Jim Murren, President, Chief Financial Officer and Treasurer of MGM MIRAGE said, "This combination will create a well-capitalized company that will generate significant free cash flow enabling it to further invest in our current portfolio of resorts as well as in new domestic and international growth opportunities.  We strongly believe the opportunities arising from this acquisition can create a meaningful increase in long-term value for MGM MIRAGE shareholders. We are clearly bullish on Las Vegas and its potential, and believe the combination will better position us to meet the needs of a broad range of customers in an increasingly competitive regional and national gaming marketplace."

MGM MIRAGE expects the acquisition to be immediately accretive to earnings per share before synergies and that it will increase free cash flow. Pro forma 2003 revenues for the combined company are $6.5 billion, and MGM MIRAGE will be represented by more than 70,000 employees throughout the world.

Under the terms of the transaction, Mandalay will terminate its quarterly dividend, but the $0.27 per share dividend declared on June 2, 2004, will be paid on August 2, 2004, as previously announced.

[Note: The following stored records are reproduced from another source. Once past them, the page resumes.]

Organism: Homo sapiens
Source: DSigDB
Evidence: PubChem bioassay activity

Targets (4):
- AR (androgen receptor): Potency 0.1199 uM; Ratio Potency (uM) 0.15089 uM; Potency 1.0591 uM; Ratio Potency (uM) 2.13138 uM
- ESR1 (estrogen receptor 1): Potency 10.5909 uM
- NFE2L2 (NFE2 like bZIP transcription factor 2): Potency 29.847 uM
- NR3C1 (nuclear receptor subfamily 3 group C member 1): Potency 18.9959 uM

Compound: oxendolone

The transaction is subject to the approval of Mandalay shareholders and to the satisfaction of customary closing conditions contained in the merger agreement, including the receipt of all necessary regulatory and governmental approvals. MGM MIRAGE anticipates the transaction will be completed by the first quarter of 2005.

Bank of America Corporation, Citigroup Inc., Deutsche Bank AG, JPMorgan Chase & Co. and Societe Generale Group acted as financial advisors and Morgan Stanley provided a fairness opinion to MGM MIRAGE.  Christensen, Miller, Fink, Jacobs, Glaser, Weil & Shapiro, LLP and Fried, Frank, Harris, Shriver & Jacobson LLP served as legal counsel to MGM MIRAGE.  Merrill Lynch & Co., Inc.  served as financial advisor and Cravath, Swaine & Moore LLP served as legal counsel to Mandalay Resort Group.